Not sure about East Germany, but the FRG was not permitted to undertake its own air defence up until the early 1990s, and relied on USAF and RAF fighters to stand QRA on its behalf.

 

Sure about that ? Both the 104 as well as the F-4F were operated by dedicated air defence wings, though it might be argued the original gun-plus-'winder-only armament of the Phantom was somewhat light for the purpose.
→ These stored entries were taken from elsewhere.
positive regulation of cell fate commitment
Mus musculus, Gene Ontology annotations

Any process that activates, maintains or increases the frequency or rate of cell fate commitment. Cell fate commitment is the commitment of cells to specific cell fates and their capacity to differentiate into particular kinds of cells. Positional information is established through protein signals that emanate from a localized source within a cell (the initial one-cell zygote) or within a developmental field.

Identifier: GO:0010455
Parent terms: is a regulation of cell fate commitment; is a positive regulation of cell differentiation
Regulates: positively regulates cell fate commitment
Child terms with annotated genes: positive regulation of cell fate specification (4); positive regulation of T-helper 17 cell lineage commitment (5)
Aspect: biological process
Evidence codes: IMP mutant phenotype

Genes annotated directly (2):
- Spdef (SAM pointed domain containing ets transcription factor): acts upstream of or within, IMP (positively regulates cell fate commitment) PMID:19759516
- Nkx6-2 (NK6 homeobox 2): acts upstream of or within, IMP (positively regulates cell fate commitment) PMID:11567614

Further genes annotated to more specific terms (9):
Fgf2, Wnt3a, Brd4, Pax6, Brd2, Gfi1, Il23a, Opa1, Ep300
- unm_ta85d: (decreased size) unm_ta85d<ta85d/ta85d> ZDB-PUB-970210-29
- unm_tc11a: (necrotic) unm_tc11a<tc11a> ZDB-PUB-060503-2
- unm_tc234e: (decreased size) unm_tc234e<tc234e> ZDB-PUB-060503-2; (necrotic) unm_tc234e<tc234e> ZDB-PUB-060503-2; (decreased size) unm_tc234e<tc234e/tc234e> ZDB-PUB-970210-19
- unm_tc280d: (necrotic) unm_tc280d<tc280d> ZDB-PUB-060503-2
- unm_tc294a: (decreased size) unm_tc294a<tc294a/tc294a> ZDB-PUB-970210-29
- unm_td207: (decreased size) unm_td207<td207/td207> ZDB-PUB-970210-30; (decreased size) unm_td207<td207> ZDB-PUB-060503-2
- unm_te262e: (necrotic) unm_te262e<te262e> ZDB-PUB-060503-2
- unm_te356b: (necrotic) unm_te356b<te356b> ZDB-PUB-060503-2
- unm_tf216c: (necrotic) unm_tf216c<tf216c> ZDB-PUB-060503-2
- unm_tg226: (necrotic) unm_tg226<tg226> ZDB-PUB-060503-2
- unm_tg239a: (quality) unm_tg239a<tg239a> ZDB-PUB-060503-2; (decreased size) unm_tg239a<tg239a/tg239a> ZDB-PUB-970210-29
- unm_tg279: (decreased size) unm_tg279<tg279/tg279> ZDB-PUB-970210-29
- unm_tg292a: (necrotic) unm_tg292a<tg292a> ZDB-PUB-060503-2
- unm_th9: (decreased size) unm_th9<th9/th9> ZDB-PUB-970210-29
- unm_tj20c: (quality) unm_tj20c<tj20c> ZDB-PUB-060503-2
- unm_tj229g: (decreased size) unm_tj229g<tj229g/tj229g> ZDB-PUB-970210-29
- unm_tj250b: (necrotic) unm_tj250b<tj250b> ZDB-PUB-060503-2
- unm_tl17a: (decreased size) unm_tl17a<tl17a/tl17a> ZDB-PUB-970210-29
- unm_tl43f: (necrotic) unm_tl43f<tl43f> ZDB-PUB-060503-2
- unm_tm102e: (decreased size) unm_tm102e<tm102e/tm102e> ZDB-PUB-970210-29
- unm_tm126: (quality) unm_tm126<tm126> ZDB-PUB-060503-2
- unm_tm28: (necrotic) unm_tm28<tm28> ZDB-PUB-060503-2
- unm_tm42d: (decreased size) unm_tm42d<tm42d/tm42d> ZDB-PUB-970210-29
- unm_tm42f: (necrotic) unm_tm42f<tm42f> ZDB-PUB-060503-2
- unm_tm46b: (decreased size) unm_tm46b<tm46b> ZDB-PUB-060503-2; (decreased size) unm_tm46b<tm46b/tm46b> ZDB-PUB-970210-29; (decreased size) unm_tm46b<tm46b/tm46b> ZDB-PUB-970210-36
- unm_tm79c: (necrotic) unm_tm79c<tm79c/tm79c> ZDB-PUB-970210-19; (necrotic) unm_tm79c<tm79c> ZDB-PUB-060503-2
- unm_tm81: (necrotic) unm_tm81<tm81> ZDB-PUB-060503-2
- unm_tm83c: (decreased size) unm_tm83c<tm83c/tm83c> ZDB-PUB-970210-29; (necrotic) unm_tm83c<tm83c> ZDB-PUB-060503-2; (necrotic) unm_tm83c<tm83c/tm83c> ZDB-PUB-970210-29
- unm_tm88e: (decreased size) unm_tm88e<tm88e/tm88e> ZDB-PUB-970210-29
- unm_tm9d: (decreased size) unm_tm9d<tm9d/tm9d> ZDB-PUB-970210-29
- unm_tn14: (decreased size) unm_tn14<tn14/tn14> ZDB-PUB-970210-29
- unm_tn20c: (decreased size) unm_tn20c<tn20c/tn20c> ZDB-PUB-970210-29
- unm_tn222: (quality) unm_tn222<tn222> ZDB-PUB-060503-2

On ‎13‎.‎07‎.‎2017 at 2:04 PM, Roman Schilhart said:

 

for the replacement of trainer aircraft Saab 105, there was talk about Czech L-29 in the newspaper.

 

If the Austrians really consider the L-29 as 105 replacement, it's no wonder they bought the Tranche 1 Typhoons :P Surely a typo for L-39...

 

While it may well be that the Austrian Typhoon deal wasn't "clean", I seem to recall investigations into BAE's unit responsible for Gripen Export Marketing some time ago. Anyway, IIRC the Austrians apparently realised the Typhoon purchase ate too much of their Budget and tried to renegotiate the deal, with a reduction in numbers AND downgrading to the Tranche 1 machines, in order to save some Money. Now they are sueing Airbus for alleged fraud re the aircraft's capabilities, when they demanded a cost reduction partly via cheaper airframes...no comment. I know with whom I am sided...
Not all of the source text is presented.